Владимир Карпов - Нехитрые праздники
Сон этот — как бьет Лариску — преследовал его давно. Три года назад развелись, а все снится, хоть расколи ее, головушку. Первое время так чуть ли не каждую ночь колотил свою бывшую суженую — проснется, темень, рядом Татьяна лежит, законная теперь жена, а он вылупит глаза, словно пытаясь заглянуть за увиденное, за кадр, понять — было или наговаривает на себя в его сне Лариска?! В жизни-то такого не было — ни она ему ничего подобного не выкрикивала, ни он… Нет, случалось, не сдерживался, пускал руки в ход, но не так, не во всю силу, а для острастки только, чтоб прекратить балаган. У нее же характер-то — пока не допросится, не успокоится! Мозг его чего-то самопроизвольно скомбинировал и… выдает образ. В конце концов Михаил даже до теории додумался, что в те ночи, когда он бьет во сне Лариску, она бывает с мужиком. С новым. Сейчас вроде почти перестал видеть этот сон (что, конечно, не означает, будто у нее мужиков не стало…). Отлегло немного от сердца, оклемался: говорят, бьешь во сне — душа твоя бьется. Но вот побывал на родине, где на сто рядов пришлось объяснять: почему развелся, оставил сына Степку, мальчугана такого славного… Завел другую семью, да еще с ребенком взял, хотя с новой женой успели уже и совместного ребенка нажить… Это же все люди, как тетка Поля выразилась, не чужие, родненькие, не шибко ли путано?.. А как объяснишь? Отмалчивался, отделывался отговорками, шуточками… И так все выходило в глазах у родни, что затаскался Мишка, пьет, видать. Выпить-то на родине пришлось, действительно, много: встречи каждый день, тут по маленькой, здесь чуть-чуть, а оно еще по чуть-чуть да по маленькой как-то не получается… Теперь чувство: будто в какой-то бетономешалке покрутили… Из родни же кто-то шуткой как бы, а едко поддел: Лариска, мол, баба с головой, выгнала, поди, его, непутевого, а вдовушка, известно, любому рада… Лариска родне нравилась. Разворотливая, обходительная. Компанейская, как это говорят. Вот наподобие этого, в соседнем купе.

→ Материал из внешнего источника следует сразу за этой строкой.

3983. 7-Dehydrocholic acid transport via bicarbonate countertransport
   HCO3- [cytosol] + 7-Dehydrocholic acid; 7-Oxodeoxycholic acid; 7oxo-3alpha,12alpha-Dihydroxy-5beta-cholan-24-oic acid [extracellular] -> HCO3- [extracellular] + 7-Dehydrocholic acid; 7-Oxodeoxycholic acid; 7oxo-3alpha,12alpha-Dihydroxy-5beta-cholan-24-oic acid [cytosol]
   Genes: SLCO1B3 or SLCO1B1 or SLC51A or SLC51B
   Evidence: PMID 25210150, 26579438 Closed in the default model.

3984. 7-Dehydrocholic acid transport via sodium cotransport
   2 Na+ [extracellular] + 7-Dehydrocholic acid; 7-Oxodeoxycholic acid; 7oxo-3alpha,12alpha-Dihydroxy-5beta-cholan-24-oic acid [extracellular] -> 2 Na+ [cytosol] + 7-Dehydrocholic acid; 7-Oxodeoxycholic acid; 7oxo-3alpha,12alpha-Dihydroxy-5beta-cholan-24-oic acid [cytosol]
   Genes: SLC10A1 or SLC10A2
   Evidence: PMID 25210150, 26579438 Closed in the default model.

3985. Cholic acid 3-sulfate ABC bile acid transporter
   ATP [cytosol] + H2O [cytosol] + Cholic acid 3-sulfate [cytosol] -> ADP [cytosol] + H+ [cytosol] + Pi [cytosol] + Cholic acid 3-sulfate [extracellular]
   Genes: ABCC2 or ABCC3 or ABCG2 or ABCC4
   Evidence: PMID 19131563, 25210150 Closed in the default model.

3986. Cholic acid 3-sulfate transport via bicarbonate countertransport
   HCO3- [cytosol] + Cholic acid 3-sulfate [extracellular] -> HCO3- [extracellular] + Cholic acid 3-sulfate [cytosol]
   Genes: SLCO1B3 or SLCO1B1
   Evidence: PMID 19131563 Closed in the default model.

3987. Coprostanol ABC bile acid transporter
   ATP [cytosol] + H2O [cytosol] + Coprostanol [cytosol] -> ADP [cytosol] + H+ [cytosol] + Pi [cytosol] + Coprostanol [extracellular]
   Genes: ABCC2 or ABCB11 or ABCC3 or ABCC4
   Evidence: PMID 25210150, 26579438, 23506869 Closed in the default model.

3988. Coprostanol transport via bicarbonate countertransport
   HCO3- [cytosol] + Coprostanol [extracellular] -> HCO3- [extracellular] + Coprostanol [cytosol]
   Genes: SLCO1B3 or SLCO1B1 or SLC51A or SLC51B
   Evidence: PMID 25210150, 26579438 Closed in the default model.

3989. Coprostanol transport via sodium cotransport
   2 Na+ [extracellular] + Coprostanol [extracellular] -> 2 Na+ [cytosol] + Coprostanol [cytosol]
   Genes: SLC10A1 or SLC10A2
   Evidence: PMID 25210150, 26579438 Closed in the default model.

3990. Deoxycholic acid 3-sulfate ABC bile acid transporter
   ATP [cytosol] + H2O [cytosol] + Deoxycholic acid 3-sulfate [cytosol] -> ADP [cytosol] + H+ [cytosol] + Pi [cytosol] + Deoxycholic acid 3-sulfate [extracellular]
   Genes: ABCC2 or ABCC3 or ABCG2 or ABCC4
   Evidence: PMID 19131563, 25210150 Closed in the default model.

3991. Deoxycholic acid 3-sulfate transport via bicarbonate countertransport
   HCO3- [cytosol] + Deoxycholic acid 3-sulfate [extracellular] -> HCO3- [extracellular] + Deoxycholic acid 3-sulfate [cytosol]
   Genes: SLCO1B3 or SLCO1B1
   Evidence: PMID 19131563 Closed in the default model.

3992. Glycocholic acid 3-sulfate ABC bile acid transporter
   ATP [cytosol] + H2O [cytosol] + Glycocholic acid 3-sulfate [cytosol] -> ADP [cytosol] + H+ [cytosol] + Pi [cytosol] + Glycocholic acid 3-sulfate [extracellular]
   Genes: ABCC2 or ABCC3 or ABCG2 or ABCC4
   Evidence: PMID 19131563, 25210150 Closed in the default model.

3993. Glycocholic acid 3-sulfate transport via bicarbonate countertransport
   HCO3- [cytosol] + Glycocholic acid 3-sulfate [extracellular] -> HCO3- [extracellular] + Glycocholic acid 3-sulfate [cytosol]
   Genes: SLCO1B3 or SLCO1B1
   Evidence: PMID 19131563 Closed in the default model.

3994. Glycochenodeoxycholic acid 3-sulfate ABC bile acid transporter
   ATP [cytosol] + H2O [cytosol] + Glycochenodeoxycholic acid 3-sulfate [cytosol] -> ADP [cytosol] + H+ [cytosol] + Pi [cytosol] + Glycochenodeoxycholic acid 3-sulfate [extracellular]
   Genes: ABCC2 or ABCC3 or ABCG2 or ABCC4
   Evidence: PMID 19131563, 25210150 Closed in the default model.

— Ну ты фартовый парень! — звонко и беспечно воскликнул все тот же заводила. — Он нас всех без штанов оставит — прет масть!
По проходу снова стремглав прошли чередой парни. Каждый теперь задел плечом край подушки. И каждый заглянул в лицо.
Михаил натянул под одеялом джинсы и стал спускаться.
— Рубашку помяли, — подсевший на краешек нижней полки широколицый добротно сбитый мужик улыбнулся ему, как родному.
С ним частенько заговаривали незнакомые или начинали присматриваться, пытаясь вспомнить, где видели — на такси работал, теперь автобус водит междугородный, всегда на людях.
— Да… есть малость, — в неловкости пробормотал Михаил. Он вообще-то в поезде или где-либо спал без рубахи, а тут чего-то не снял.
— Из командировки? — просиял мордастый с тем радостным намеком, что в этих командировках не только рубаху помнешь… Был он, видно, из той породы попутчиков, которым все равно, хоть про ежа, лишь бы поговорить.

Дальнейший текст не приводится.